* _WORK TASK_:
Entries follow. Give back exactly the lines starting at the one containing "KEGG pathway leil00670" and ending at the one containing "(aminomethyltransferase): gcvT (AAYO93_05900).", and no other lines.

(Collected data entries)
============

Inorganic Ion Transport and Metabolism in Sanguibacter keddieii DSM 10542
Subsystem of KBase model GCF_000024925.1, a genome-scale metabolic model of Sanguibacter keddieii DSM 10542. It holds 12 reactions and 16 genes.
The model file names no subsystems; reactions are grouped by the subsystem or pathway that their identifiers have in BiGG, VMH, KEGG or MetaCyc.

- H+ [extracellular space] + Nitrite [extracellular space] <-> H+ [cytosol] + Nitrite [cytosol]. nitrite transport in via proton symport, reversible, encoded by SKED_RS17095.
- H2O [cytosol] + ATP [cytosol] + Cd2+ [cytosol] -> ADP [cytosol] + Phosphate [cytosol] + H+ [cytosol] + Cd2+ [extracellular space]. Cadmium-translocating P-type ATPase (EC 3.6.3.3, 3.6.3.46, 3.A.3.-.-), encoded by SKED_RS18880 and SKED_RS17765 and SKED_RS05805.
- O2 + FMNH2 + Sulfoacetate -> H2O + Glyoxalate + FMN + H+ + Sulfite in the cytosol. FMNH2-dependent monooxygenase (sulfoacetate), encoded by SKED_RS17005.
- H2O [cytosol] + ATP [cytosol] + Phosphate [extracellular space] <-> ADP [cytosol] + 2 Phosphate [cytosol] + H+ [cytosol]. phosphate-transporting ATPase (EC 3.6.3.27, 3.A.1.7.-, 7.3.2.1), encoded by SKED_RS15645 and SKED_RS15640 and SKED_RS15650 and SKED_RS15655.
- H2O [cytosol] + ATP [cytosol] + Zn2+ [extracellular space] -> ADP [cytosol] + Phosphate [cytosol] + Zn2+ [cytosol] + H+ [cytosol]. zinc transport via ABC system (EC 3.A.1.15.-, 7.2.2.s), encoded by SKED_RS06710 and SKED_RS06705 and SKED_RS06700 and SKED_RS18095.
- H2O [cytosol] + ATP [cytosol] + K+ [extracellular space] -> ADP [cytosol] + Phosphate [cytosol] + H+ [cytosol] + K+ [cytosol]. K(+)-importing ATPase (EC 3.6.3.10, 3.6.3.12, 7.2.2.d), encoded by SKED_RS13270 or SKED_RS13275 or SKED_RS13265.
- O2 + Taurine + FMNH2 -> H2O + FMN + H+ + Sulfite + Aminoacetaldehyde in the cytosol. FMN-dependent monooxygenase (taurine) (EC 1.14.14.5), encoded by SKED_RS17005.
- H2O [cytosol] + ATP [cytosol] + fe3 [extracellular space] -> ADP [cytosol] + Phosphate [cytosol] + H+ [cytosol] + fe3 [cytosol]. ATP phosphohydrolase (ferric-ion-transporting) (EC 3.6.3.30, 7.2.2.e), no gene assigned.
- H2O [cytosol] + ATP [cytosol] + Hg2+ [cytosol] -> ADP [cytosol] + Phosphate [cytosol] + H+ [cytosol] + Hg2+ [extracellular space]. Mercury (Hg+2) ABC transporter, encoded by SKED_RS18880 and SKED_RS17765 and SKED_RS05805.
- O2 + FMNH2 + ethanesulfonate -> H2O + FMN + H+ + Acetaldehyde + Sulfite in the cytosol. FMNH2-dependent monooxygenase (ethanesulfonate), encoded by SKED_RS17005.
- O2 + FMNH2 + Isethionate -> H2O + FMN + H+ + Sulfite + Glycolaldehyde in the cytosol. FMNH2-dependent monooxygenase (EC 1.14.14.5), encoded by SKED_RS17005.
- Sulfate + H+ -> 2 O2 + H2S in the cytosol. Hydrogen sulfide oxidation, no gene assigned.
Tyrosine metabolism in Blautia nov ERR1022302
Subsystem of AGORA2 Blautia nov ERR1022302, a genome-scale metabolic model of Blautia nov ERR1022302, version 2.01. It holds 3 reactions and 6 genes.

- NAD+ + Prephenate -> 3-(4-hydroxyphenyl)pyruvate + CO2 + NADH in the cytosol. prephenate dehydrogenase (EC 1.3.1.12), encoded by ERR1022302.contigs.RAST.CDS.4019.
- 2-Oxoglutarate + L-tyrosine <-> 3-(4-hydroxyphenyl)pyruvate + L-glutamate in the cytosol. Tyrosine Transaminase (EC 2.6.1.1, 2.6.1.5, 2.6.1.57, 2.6.1.9), encoded by (ERR1022302.contigs.RAST.CDS.3589 or ERR1022302.contigs.RAST.CDS.1457 or ERR1022302.contigs.RAST.CDS.3714 or ERR1022302.contigs.RAST.CDS.525) or ERR1022302.contigs.RAST.CDS.525 or (ERR1022302.contigs.RAST.CDS.2902 and unknown gene).
- NADP+ + Prephenate -> 3-(4-hydroxyphenyl)pyruvate + CO2 + NADPH in the cytosol. PrephenateNADP+ oxidoreductase(decarboxylating) (EC 1.3.1.13), encoded by ERR1022302.contigs.RAST.CDS.4019.

Genes: ERR1022302.contigs.RAST.CDS.4019, ERR1022302.contigs.RAST.CDS.3589, ERR1022302.contigs.RAST.CDS.1457, ERR1022302.contigs.RAST.CDS.3714, ERR1022302.contigs.RAST.CDS.525, ERR1022302.contigs.RAST.CDS.2902
Tyrosine metabolism in Gardnerella vaginalis
Subsystem of 2702.104 (emmamglass/bacterialvaginosis_interactions), a genome-scale metabolic model of Gardnerella vaginalis. It holds 5 reactions and 5 genes.
The model file names no subsystems; reactions are grouped by the subsystem or pathway that their identifiers have in BiGG, VMH, KEGG or MetaCyc.

1. 3-(4-Hydroxyphenyl)pyruvate keto-enol-isomerase, EC 5.3.2.1
   p-hydroxyphenylpyruvate → 4-Hydroxy-enol-phenylpyruvate  (cytosol)
   Genes: nop:Nos7524_1812

2. 3,4-Dihydroxy-L-Phenylalanine:Oxygen 4,5-Oxidoreductase (Recyclizing), EC 1.13.11.-, 1.13.11.29
   L-Dopa + O2 → 4-(L-Alanin-3-yl)-2-hydroxy-cis,cis-muconate 6-semialdehyde + H+  (cytosol)
   Genes: mtv:RVBD_0781

3. 5-Oxopent-3-ene-1,2,5-tricarboxylate carboxy-lyase, EC 4.1.1.68
   5-Carboxy-2-oxohept-3-enedioate + H+ → 2-Hydroxyhepta-2,4-dienedioate + CO2  (cytosol)
   Genes: aad:TC41_0457

4. rxn02885, EC 5.3.2.M1, 5.3.3.-
   2-Oxohept-3-enedioate ⇌ 2-Hydroxyhepta-2,4-dienedioate  (cytosol)
   Genes: aad:TC41_0457

5. 3,4-Dihydroxyphenylglycolaldehyde Reductase, EC 1.1.1.1
   3,4-Dihydroxymandelaldehyde + NADH + H+ ⇌ 3,4-Dihydroxyphenylethyleneglycol + NAD  (cytosol)
   Genes: gvg:HMPREF0421_20841 or gvg:HMPREF0421_21285
Pathway: One carbon pool by folate - Leifsonia sp. McL0608
KEGG pathway leil00670
Organism: Leifsonia sp. McL0608 (Prokaryotes > Bacteria > Actinomycetota > Leifsonia)
Only part of this genome's gene assignments is listed here.
Class: Metabolism > Metabolism of cofactors and vitamins

[Reactions]
* L-Methionine => S-Adenosyl-L-methionine. Orthophosphate + Diphosphate + S-Adenosyl-L-methionine <=> ATP + L-Methionine + H2O (R00177, EC 2.5.1.6). Catalysed by S-adenosylmethionine synthetase: metK (AAYO93_09015).
* Tetrahydrofolate <=> 5,10-Methylenetetrahydrofolate. [Protein]-S8-aminomethyldihydrolipoyllysine + Tetrahydrofolate <=> Dihydrolipoylprotein + 5,10-Methylenetetrahydrofolate + Ammonia (R04125, EC 2.1.2.10). Catalysed by glycine cleavage system T protein (aminomethyltransferase): gcvT (AAYO93_05900).
* 5,10-Methenyltetrahydrofolate => Folinic acid. Folinic acid <=> 5,10-Methenyltetrahydrofolate + H2O (R02300, EC 2.1.2.10). Catalysed by glycine cleavage system T protein (aminomethyltransferase): gcvT.
* 10-Formyltetrahydrofolate => Tetrahydrofolate. 10-Formyltetrahydrofolate + H2O <=> Formate + Tetrahydrofolate (R00944, EC 3.5.1.10). Catalysed by formyltetrahydrofolate deformylase: purU (AAYO93_14315).

[Other genes on the map]
* lpdA (AAYO93_08580): dihydrolipoyl dehydrogenase [K00382; EC 1.8.1.4]
Peptidoglycan biosynthesis in Bifidobacterium asteroides (strain PRL2011)
Subsystem of Path2Models BMID000000142683, a genome-scale metabolic model of Bifidobacterium asteroides (strain PRL2011). It holds 14 reactions and 11 genes.
The model assigns no subsystems; reactions are grouped by the KEGG pathway of their KEGG reaction. Arrows are two-way because the pipeline did not curate directions.

1. UDP-N-acetylmuramoyl-L-alanyl-D-glutamyl-meso-2,6-diaminoheptanedioate:D-alanyl-D-alanine ligase(ADP-forming) (MNXR5251_i), EC 6.3.2.10, 6.3.2.15
   H(+) + UDP-N-acetylmuramoyl-L-alanyl-D-glutamyl-6-carboxy-L-lysyl-D-alanyl-D-alanine + ADP + phosphate ⇌ UDP-N-acetylmuramoyl-L-alanyl-D-gamma-glutamyl-meso-2,6-diaminoheptanedioate(4-) + ATP + D-alanyl-D-alanine  (intracellular)
   Genes: BAST_0534

2. D-alanine:D-alanine ligase (ADP-forming) (MNXR614_i), EC 6.3.2.4
   H(+) + D-alanyl-D-alanine + ADP + phosphate ⇌ 2 D-alanine zwitterion + ATP  (intracellular)
   Genes: BAST_0305 or BAST_1684

3. UDP-N-acetylmuramoyl-L-alanyl-D-glutamyl-L-lysine:alanyl-D-alanine ligase (ADP-forming) (MNXR56012_i), EC 6.3.2.10
   H(+) + ADP + UDP-N-acetyl-alpha-D-muramoyl-L-alanyl-gamma-D-glutamyl-L-lysyl-D-alanyl-D-alanine + phosphate ⇌ ATP + D-alanyl-D-alanine + UDP-N-acetylmuramoyl-L-alanyl-D-gamma-glutamyl-L-lysine(3-)  (intracellular)
   Genes: BAST_0534

4. UDP-N-acetylmuramoyl-L-alanyl-D-glutamate:(L)-meso-2,6-diaminoheptanedioate gamma-ligase (ADP-forming) (MNXR5186_i), EC 6.3.2.13
   H(+) + UDP-N-acetylmuramoyl-L-alanyl-D-gamma-glutamyl-meso-2,6-diaminoheptanedioate(4-) + ADP + phosphate ⇌ ATP + meso-2,6-diaminopimelic acid dizwitterion + UDP-N-acetylmuramoyl-L-alanyl-D-glutamate(4-)  (intracellular)
   Genes: BAST_0575

5. UDP-N-acetylmuramoyl-L-alanine:D-glutamate ligase(ADP-forming) (MNXR5205_i), EC 6.3.2.9
   H(+) + ADP + phosphate + UDP-N-acetylmuramoyl-L-alanyl-D-glutamate(4-) ⇌ UDP-N-acetylmuramoyl-L-alaninate(3-) + ATP + D-glutamate  (intracellular)
   Genes: BAST_0536

6. UDP-N-acetylmuramate:L-alanine ligase (ADP-forming) (MNXR55986_i), EC 6.3.2.8
   H(+) + UDP-N-acetylmuramoyl-L-alaninate(3-) + ADP + phosphate ⇌ ATP + L-alanine zwitterion + UDP-N-acetyl-alpha-D-muramate  (intracellular)
   Genes: BAST_0539

7. UDP-N-acetylmuramate:NADP+ oxidoreductase (MNXR56251_i), EC 1.1.1.158
   H(+) + NADH(2-) + UDP-N-acetyl-3-O-(1-carboxylatovinyl)-alpha-D-glucosamine ⇌ UDP-N-acetyl-alpha-D-muramate + NAD(+)  (intracellular)
   Genes: BAST_1379

8. UDP-N-acetylmuramate:NADP+ oxidoreductase (MNXR55988_i), EC 1.1.1.158
   H(+) + UDP-N-acetyl-3-O-(1-carboxylatovinyl)-alpha-D-glucosamine + NADPH ⇌ NADP(+) + UDP-N-acetyl-alpha-D-muramate  (intracellular)
   Genes: BAST_1379

9. undecaprenyl-diphosphate phosphohydrolase (MNXR56541_i), EC 3.6.1.27
   H2O + Undecaprenyl diphosphate ⇌ H(+) + ditrans,octacis-undecaprenyl phosphate + phosphate  (intracellular)
   Genes: BAST_0803

10. UDPMurAc(oyl-L-Ala-D-gamma-Glu-L-Lys-D-Ala-D-Ala):undecaprenyl-phosphate phospho-N-acetylmuramoyl-pentapeptide-transferase (MNXR59903_i), EC 2.7.8.13
   undecaprenyldiphosphonato-N-acetylmuramoyl-L-alanyl-D-gamma-glutamyl-L-lysyl-D-alanyl-D-alanine + UMP(2-) ⇌ UDP-N-acetyl-alpha-D-muramoyl-L-alanyl-gamma-D-glutamyl-L-lysyl-D-alanyl-D-alanine + ditrans,octacis-undecaprenyl phosphate  (intracellular)
   Genes: BAST_0535

11. UDP-N-acetylmuramoyl-L-alanyl-gamma-D-glutamyl-meso-2,6-diaminopimeloyl-D-alanyl-D-alanine:undecaprenyl-phosphate phospho-N-acetylmuramoyl-pentapeptide-transferase (MNXR36199_i), EC 2.7.8.13
   UDP-N-acetylmuramoyl-L-alanyl-D-glutamyl-6-carboxy-L-lysyl-D-alanyl-D-alanine + ditrans,octacis-undecaprenyl phosphate ⇌ N-acetylmuramoyl-L-alanyl-D-glutamyl-meso-2,6-diaminopimelyl-D-alanyl-D-alanine-diphosphoundecaprenol + UMP(2-)  (intracellular)
   Genes: BAST_0535

12. UDP-N-acetyl-D-glucosamine:undecaprenyl-diphospho-N-acetylmuramoyl-L-alanyl-gamma-D-glutamyl-meso-2,6-diaminopimeloyl-D-alanyl-D-alanine 4-beta-N-acetylglucosaminlytransferase (MNXR55985_i), EC 2.4.1.227
   H(+) + N-acetylmuramoyl-L-alanyl-D-glutamyl-meso-2,6-diaminopimelyl-D-alanyl-D-alanine-diphosphoundecaprenyl-N-acetylglucosamine + UDP ⇌ N-acetylmuramoyl-L-alanyl-D-glutamyl-meso-2,6-diaminopimelyl-D-alanyl-D-alanine-diphosphoundecaprenol + UDP-N-acetyl-alpha-D-glucosamine(2-)  (intracellular)
   Genes: BAST_0538

13. Phosphoenolpyruvate:UDP-N-acetyl-D-glucosamine 1-carboxyvinyl-transferase (MNXR55980_i), EC 2.5.1.7
   UDP-N-acetyl-alpha-D-glucosamine(2-) + phosphoenolpyruvate ⇌ UDP-N-acetyl-3-O-(1-carboxylatovinyl)-alpha-D-glucosamine + phosphate  (intracellular)
   Genes: BAST_0302

14. UDP-N-acetyl-D-glucosamine:N-acetyl-alpha-D-muramyl(oyl-L-Ala-gamma-D-Glu-L-Lys-D-Ala-D-Ala)-diphosphoundecaprenol 4-beta-N-acetylglucosaminlytransferase (MNXR55984_i), EC 2.4.1.227
   H(+) + undecaprenyldiphosphonato-N-acetyl-(N-acetylglucosaminyl)muramoyl-L-alanyl-gamma-D-glutamyl-L-lysyl-D-alanyl-D-alanine + UDP ⇌ undecaprenyldiphosphonato-N-acetylmuramoyl-L-alanyl-D-gamma-glutamyl-L-lysyl-D-alanyl-D-alanine + UDP-N-acetyl-alpha-D-glucosamine(2-)  (intracellular)
   Genes: BAST_0538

============

* _ANSWER TO THIS PROBLEM_:
KEGG pathway leil00670
Organism: Leifsonia sp. McL0608 (Prokaryotes > Bacteria > Actinomycetota > Leifsonia)
Only part of this genome's gene assignments is listed here.
Class: Metabolism > Metabolism of cofactors and vitamins

[Reactions]
* L-Methionine => S-Adenosyl-L-methionine. Orthophosphate + Diphosphate + S-Adenosyl-L-methionine <=> ATP + L-Methionine + H2O (R00177, EC 2.5.1.6). Catalysed by S-adenosylmethionine synthetase: metK (AAYO93_09015).
* Tetrahydrofolate <=> 5,10-Methylenetetrahydrofolate. [Protein]-S8-aminomethyldihydrolipoyllysine + Tetrahydrofolate <=> Dihydrolipoylprotein + 5,10-Methylenetetrahydrofolate + Ammonia (R04125, EC 2.1.2.10). Catalysed by glycine cleavage system T protein (aminomethyltransferase): gcvT (AAYO93_05900).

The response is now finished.